### What to produce
Everything below from the line with "Column: MDS-36-1170-s006.docx-0-Host_gene_symbol" to the last line, both included, is to be written out exactly, with nothing added.

### Data
........

Paper: PMC8248110
Source: Rummagene, which extracts columns of genes from supplementary tables. Genes are given as human symbols even where the study used another organism, and not in the table's order.

Column: MDS-36-1170-s006.docx-0-Host_gene_symbol
Caption: analyzed for differential expression in healthy control and iPD patient samples (Supporting Information Table **S3**)  Table S3. Basic characteristics and comparative PBMC circRNA expression in idiopathic PD patients and healthy controls. CircRNA size and expression in the brain as well as host transcript expression in the body. Means with their respective standard deviation (std) for both groups are shown. Statistically significant differences in comparison to healthy controls (unpaired t‐test) are highlighted in grey. Multiple comparison analysis (adjusted P‐values) calculated according to Benjamini‐Hochberg false discovery rate method. *According to Rybak et al. ** According to genotype‐tissue expression portal  Click here for additional data file
Genes (48): AFF2, AGTPBP1, ANKRD12, ATP6V0A1, BACH1, CORO1C, CSNK1G3, DNAI4, DNAJC6, DOP1B, EXOC6B, FAM120A, FKBP3, FUT8, HAT1, HIPK3, HOMER1, HTT, KDM4C, KIDINS220, LRCH3, MAPK8, MAPK9, MED12L, NIPSNAP2, PHC3, POMT1, PSEN1, R3HDM1, REPS1, RTN4, SANBR, SCLT1, SFMBT2, SLAIN1, SLAIN2, SLC38A1, SMARCA5, TMCC1, TMEM138, UBE2K, UBXN7, UIMC1, VMP1, VPS13C, ZFAND6, ZMYM4, ZNF292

........

### Written answer
Column: MDS-36-1170-s006.docx-0-Host_gene_symbol
Caption: analyzed for differential expression in healthy control and iPD patient samples (Supporting Information Table **S3**)  Table S3. Basic characteristics and comparative PBMC circRNA expression in idiopathic PD patients and healthy controls. CircRNA size and expression in the brain as well as host transcript expression in the body. Means with their respective standard deviation (std) for both groups are shown. Statistically significant differences in comparison to healthy controls (unpaired t‐test) are highlighted in grey. Multiple comparison analysis (adjusted P‐values) calculated according to Benjamini‐Hochberg false discovery rate method. *According to Rybak et al. ** According to genotype‐tissue expression portal  Click here for additional data file
Genes (48): AFF2, AGTPBP1, ANKRD12, ATP6V0A1, BACH1, CORO1C, CSNK1G3, DNAI4, DNAJC6, DOP1B, EXOC6B, FAM120A, FKBP3, FUT8, HAT1, HIPK3, HOMER1, HTT, KDM4C, KIDINS220, LRCH3, MAPK8, MAPK9, MED12L, NIPSNAP2, PHC3, POMT1, PSEN1, R3HDM1, REPS1, RTN4, SANBR, SCLT1, SFMBT2, SLAIN1, SLAIN2, SLC38A1, SMARCA5, TMCC1, TMEM138, UBE2K, UBXN7, UIMC1, VMP1, VPS13C, ZFAND6, ZMYM4, ZNF292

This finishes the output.